During 2014, world oil prices have repeatedly set anti-records. It would seem that such dynamics should only delight ordinary citizens and be accompanied by a fall in gasoline prices and a decrease in the overall level of inflation.
But in Russia, the issue of oil prices is becoming especially relevant due to the high "tie" of budget revenues from the sale of energy resources, the direct dependence of the ruble exchange rate with the prices of "black gold", as well as the absence of a pronounced relationship between the cost of gasoline and the price of oil. Those. For the average Russian, the low cost of oil is rather a negative phenomenon: the weakening ruble only accelerates inflation, and retail fuel prices continue to rise as the wholesale price falls (contrary to common sense).
Since June 2014, oil quotes have lost almost 50% in price (from $ 115 / bbl) and in December futures traded at about $ 60 / bbl. And this is happening after five years of stability in the oil market. It would seem that there are no unambiguous prerequisites for a fall in oil prices: the world economy is emerging from the crisis, and industrial production is even showing some growth.
Thus, the most logical reason for the weakening oil prices, which lies in the imbalance of supply and demand, is probably not the only one. So why, then, is the oil price falling?
The decline in quotations demonstrates that investors do not believe in stability in the market and give a negative forecast for oil demand for 2015. Indeed, the outlook for demand growth in European and Asian markets looks very vague. Moreover, there are no prerequisites for the price of "black gold" to stay above $ 100 per barrel. not now, i.e. the price of oil was seen by many investors as clearly overvalued. This was one of the reasons for the fall in world oil prices.

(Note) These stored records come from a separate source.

# vesicle-mediated transport in synapse

Organism: Homo sapiens
Source: miEAA, miRPathDB GO Biological process mature

microRNAs (2):
hsa-miR-4260, hsa-miR-744-5p
GO term: mitochondrial double-strand break repair via homologous recombination
Species: Canis lupus familiaris
Database: Gene Ontology annotations
Description: The repair of a double-strand break in mitochondrial DNA in which the broken DNA molecule is repaired using homologous sequences.
Identifier: GO:0097552
Synonyms: mtDSB repair via homologous recombination
Parent terms: is a recombinational repair; is a mitochondrial double-strand break repair
Aspect: biological process
Evidence codes: IBA biological aspect of ancestor; IEA electronic annotation

Genes annotated directly (1):
- MRE11 (MRE11 homolog, double strand break repair nuclease): involved in, IBA; IEA
- PHKG2: Glycogen storage disease due to liver phosphorylase kinase deficiency (ORPHA:264580, occasional)
- LAMB2: Synaptic congenital myasthenic syndrome (ORPHA:98915, occasional)
- EIF2S3 (eukaryotic translation initiation factor 2 subunit gamma): MEHMO syndrome (OMIM:300148)
- GAN: giant axonal neuropathy 1 (OMIM:256850, occasional); Giant axonal neuropathy (ORPHA:643, frequent)
- HADHA: Long chain 3-hydroxyacyl-CoA dehydrogenase deficiency (ORPHA:5, occasional)
- NFIX: Malan overgrowth syndrome (OMIM:614753, 5/5); Marshall-Smith syndrome (OMIM:602535, 16/16); Marshall-Smith syndrome (ORPHA:561, very frequent)
- COG6: Hypohidrosis-enamel hypoplasia-palmoplantar keratoderma-intellectual disability syndrome (ORPHA:363523, frequent); COG6-congenital disorder of glycosylation (OMIM:614576); Shaheen Syndrome (OMIM:615328)
- CEP57: Mosaic variegated aneuploidy syndrome (ORPHA:1052, frequent); mosaic variegated aneuploidy syndrome 2 (OMIM:614114, 1/1)
- PLK4: microcephaly and chorioretinopathy 2 (OMIM:616171, 7/7); Seckel syndrome (ORPHA:808, very frequent); Autosomal recessive chorioretinopathy-microcephaly syndrome (ORPHA:2518, frequent)
- ADSL: Adenylosuccinate lyase deficiency (ORPHA:46, very frequent); adenylosuccinate lyase deficiency (OMIM:103050)
- FOLR1: neurodegenerative syndrome due to cerebral folate transport deficiency (OMIM:613068)
- ZMIZ1: neurodevelopmental disorder with dysmorphic facies and distal skeletal anomalies (OMIM:618659, 19/19)
- FAM50A: Armfield syndrome (OMIM:300261)
- PRKACA: Ellis-Van Creveld syndrome (ORPHA:289, occasional)
- AGO1: neurodevelopmental disorder with language delay and behavioral abnormalities, with or without seizures (OMIM:620292, 1/1)
- CWF19L1: autosomal recessive spinocerebellar ataxia 17 (OMIM:616127, 2/2)
- TBCE: hypoparathyroidism-retardation-dysmorphism syndrome (OMIM:241410); Sanjad-Sakati syndrome (ORPHA:2323, very frequent); encephalopathy, progressive, with amyotrophy and optic atrophy (OMIM:617207, 6/6); 1 more
- SSR4: SSR4-CDG (ORPHA:370927, obligate); SSR4-congenital disorder of glycosylation (OMIM:300934, 9/9)
- KCNQ5: intellectual developmental disorder, autosomal dominant 46 (OMIM:617601, 4/4)
- CARS2: Combined oxidative phosphorylation defect type 27 (ORPHA:477774, frequent)
- PTBP1: STAD syndrome (OMIM:621495, 7/23)
- NOTCH3: autosomal recessive cerebral arteriopathy with subcortical infarcts and leukoencephalopathy 1 (OMIM:621295, 12/17); lateral meningocele syndrome (OMIM:130720, 1/5)
- GABBR1: neurodevelopmental disorder with language delay and variable cognitive abnormalities (OMIM:620502, 2/3)
- SUCLG1: Fatal infantile lactic acidosis with methylmalonic aciduria (ORPHA:17, frequent)
- CILK1: Juvenile myoclonic epilepsy (ORPHA:307)
- MARCHF6: Familial adult myoclonic epilepsy (ORPHA:86814, occasional)
- CLTRN: Hartnup disease (ORPHA:2116, occasional)
- KRT83: Monilethrix (ORPHA:573, occasional)
- PSMB8: proteasome-associated autoinflammatory syndrome 1 (OMIM:256040, 1/3)
- MTHFR: Homocystinuria due to methylene tetrahydrofolate reductase deficiency (ORPHA:395, occasional)
- NECAP1: Non-specific early-onset epileptic encephalopathy (ORPHA:442835, frequent)
- HERC2: Prader-Willi syndrome (OMIM:176270, 12/12); developmental delay with autism spectrum disorder and gait instability (OMIM:615516, 7/7)
- DLG4: intellectual developmental disorder 62 (OMIM:618793, 3/3)
Organism: Homo sapiens
Source: Enrichr library Rare Diseases GeneRIF Gene Lists
Set type: genes associated with a disease
Resource: https://www.ncbi.nlm.nih.gov/gene/about-generif

Genes (10):
TNIP1 TRUB1 TP53 GAR1 TERT RUVBL1 NOP10 TERC DKC1 RUVBL2

Gene set: Dyskeratosis congenita X-linked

Many are perplexed by the position of OPEC in the current conditions. After all, the organization, in whose hands is more than 40% of world production, does not take any steps to reduce production and influence quotations. And she said that she does not plan to take any steps, even if oil prices today fall below $ 40 per barrel. The official position of OPEC is that the fall in oil prices is the result of speculators' actions in the market, and accordingly, the establishment of quotas for oil production will have no effect.
A special role in OPEC belongs to Saudi Arabia, which accounts for about 30% in the structure of production. To maintain a balanced budget, the country itself needs the oil price to be about $ 100 per barrel. However, she has no plans to cut production.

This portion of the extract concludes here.